We circled back around to how divided things have become in the country. He said, “the media creates so much animosity between people. I’m a Christian and I don’t think Christians stand for that. The media is just so divided, it is postured in such a way as to create the image that people are, everybody’s in this divisive mindset.”
While I absolutely agree with Pat that the media bears much responsibility for escalating the divisions between people across our country, our conversation brought into focus an underlying difference in the way we make sense of those impacts that tends to fall along right/left political lines: the question of whether calling out racism causes increased divisions or whether revealing real, existing problems it makes it possible for us to better face and remedy them.

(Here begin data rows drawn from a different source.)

C5-Branched dibasic acid metabolism - Dehalobacter restrictus
KEGG pathway drs00660
Organism: Dehalobacter restrictus (Prokaryotes > Bacteria > Clostridia > Dehalobacter)
Class: Metabolism > Carbohydrate metabolism

Isoleucine biosynthesis, pyruvate => 2-oxobutanoate (module M00535, partly present)
1. Pyruvate => (R)-2-Methylmalate. Reaction R07399. No gene of this genome is placed on this step.
2. (R)-2-Methylmalate <=> 2-Methylmaleate. (R)-2-Methylmalate <=> 2-Methylmaleate + H2O (R03896, EC 4.2.1.35). Catalysed by 3-isopropylmalate/(R)-2-methylmalate dehydratase large subunit: DEHRE_08920; 3-isopropylmalate/(R)-2-methylmalate dehydratase small subunit: leuD (DEHRE_08915).
3. 2-Methylmaleate <=> D-erythro-3-Methylmalate. 2-Methylmaleate + H2O <=> D-erythro-3-Methylmalate (R03898, EC 4.2.1.35). Catalysed by 3-isopropylmalate/(R)-2-methylmalate dehydratase large subunit: DEHRE_08920; 3-isopropylmalate/(R)-2-methylmalate dehydratase small subunit: leuD.
4. D-erythro-3-Methylmalate <=> 2-Oxobutanoate. 2-Oxobutanoate + CO2 + NADH + H+ <=> D-erythro-3-Methylmalate + NAD+ (R00994, EC 1.1.1.85). Catalysed by 3-isopropylmalate dehydrogenase: DEHRE_08910.

Further reactions
  Pyruvate => (S)-2-Acetolactate. (S)-2-Acetolactate + CO2 <=> 2 Pyruvate (R00226, EC 2.2.1.6). Catalysed by acetolactate synthase I/II/III large subunit: DEHRE_08700, DEHRE_08940; acetolactate synthase I/III small subunit: DEHRE_08695, DEHRE_08935.
  Itaconate <=> Itaconyl-CoA. ATP + Itaconate + CoA <=> ADP + Orthophosphate + Itaconyl-CoA (R02404, EC 6.2.1.5). Catalysed by succinyl-CoA synthetase alpha subunit: DEHRE_06065; succinyl-CoA synthetase beta subunit: DEHRE_06055.
EMBL GEMs Mycobacterium mantenii DSM 45255: Pentose phosphate pathway
Organism: Mycobacterium mantenii DSM 45255
10 reactions and 11 genes.
The model file names no subsystems; reactions are grouped by the subsystem or pathway that their identifiers have in BiGG, VMH, KEGG or MetaCyc.

- Sedoheptulose 1,7-bisphosphate <=> Dihydroxyacetone phosphate + D-Erythrose 4-phosphate in the cytosol. Sedoheptulose 1,7-bisphosphate D-glyceraldehyde-3-phosphate-lyase (EC 4.1.2.13), encoded by WP_083094747.1.
- Glyceraldehyde 3-phosphate + Sedoheptulose 7-phosphate <=> D-Erythrose 4-phosphate + D-Fructose 6-phosphate in the cytosol. Transaldolase (EC 2.2.1.2), encoded by WP_083098900.1.
- D-Erythrose 4-phosphate + D-Xylulose 5-phosphate <=> D-Fructose 6-phosphate + Glyceraldehyde 3-phosphate in the cytosol. Transketolase (EC 2.2.1.1), encoded by WP_083098899.1.
- Alpha-D-Ribose 5-phosphate + D-Xylulose 5-phosphate <=> Glyceraldehyde 3-phosphate + Sedoheptulose 7-phosphate in the cytosol. Transketolase (EC 2.2.1.1), encoded by WP_083098899.1.
- NADP+ + Beta D glucose 6 phosphate => 6-phospho-D-glucono-1,5-lactone + H+ + NADPH in the cytosol. Beta-D-Glucose-6-phosphate NADP+ 1-oxoreductase (EC 1.1.1.49), encoded by WP_083092475.1.
- D-Glucose 6-phosphate + NADP+ <=> 6-phospho-D-glucono-1,5-lactone + H+ + NADPH in the cytosol. Glucose 6-phosphate dehydrogenase (EC 1.1.1.49), encoded by WP_083092475.1 or WP_083096207.1 or WP_083098902.1.
- 6-phospho-D-glucono-1,5-lactone + H2O => 6-Phospho-D-gluconate + H+ in the cytosol. 6-phosphogluconolactonase (EC 3.1.1.31), encoded by WP_083098903.1.
- 6-Phospho-D-gluconate + NADP+ => CO2 + NADPH + D-Ribulose 5-phosphate in the cytosol. Phosphogluconate dehydrogenase (EC 1.1.1.44), encoded by WP_083096205.1 or WP_083096542.1.
- D-Ribulose 5-phosphate <=> D-Xylulose 5-phosphate in the cytosol. Ribulose 5-phosphate 3-epimerase (EC 5.1.3.1), encoded by WP_083094799.1.
- Alpha-D-Ribose 5-phosphate <=> D-Ribulose 5-phosphate in the cytosol. Ribose-5-phosphate isomerase (EC 5.3.1.6), encoded by WP_083096942.1.

Genes: WP_083094747.1, WP_083092475.1, WP_083096207.1, WP_083098902.1, WP_083096205.1, WP_083096542.1, WP_083098903.1, WP_083094799.1, WP_083096942.1, WP_083098900.1, WP_083098899.1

The intense polarization of our society feels dangerous – in terms of how we create a functioning democratic future together when so many of us utterly mistrust each other. At the same time, I guess I believe that creating the kind of equitable society both Pat and I want requires acknowledging what holds structural disparity in place generation after generation. Hopefully by recognizing our role in that, we can identify our agency to make change. That said, it is much easier to state that relating with our conflicts is necessary than to actually do it. I am haunted by the places in this conversation where I unintentionally avoided calling out our differences of perspective because it felt risky to our rapport.